El Día de Muertos ya viene
Más allá del más allá, en ese lugar donde nadie sabe si los muertos comen calabaza en tacha o sus huesos se han convertido en azúcar, reposan todos los que se han ido. Los que fueran santos o demonios, vivieron la vida alegre o con tristeza fatal. Aquellos que fueron Infames o famosos, ajenos o familiares, los que esperan regresar o quisiéramos que vuelvan. Están invitados todos. Por lo menos a la celebración que ya estamos preparando.

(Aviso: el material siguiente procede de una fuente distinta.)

# CORTISONE ACETATE

Organism: Homo sapiens
Source: DSigDB
Evidence: approved drug, PubChem bioassay activity

Targets (2):
- AR (androgen receptor): Ratio Potency (uM) 0.0253315 uM
- NR3C1 (nuclear receptor subfamily 3 group C member 1): IC50 3.911 uM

Nosotros somos así, lector querido: a cada muerto un altar y a cada desconsuelo, fiesta. Por ello, el Día de Muertos no puede ser ni excusa ni pretexto para desdeñar la vida o posponer la cita. Todavía estamos acudiendo a José Guadalupe Posada y la imagen de su Catrina misteriosa (aunque ya esté en los huesos por tanto haberle buscado cara. nombre y apellido) para adornar la fiesta. A la hermosura de las flores, la luz de las velas, el papel picado y el aroma del copal. Aunque a estas alturas y en estas circunstancias de cifras alarmantes y camposantos llenos, pueda provocar vergüenza hablar del sentido del humor del mexicano. Ese “que hace calaveritas de dulce y se ríe de la Muerte”. (¿Me están oyendo inútiles?). Más ante tan profunda pena, lector querido, algo de discernimiento.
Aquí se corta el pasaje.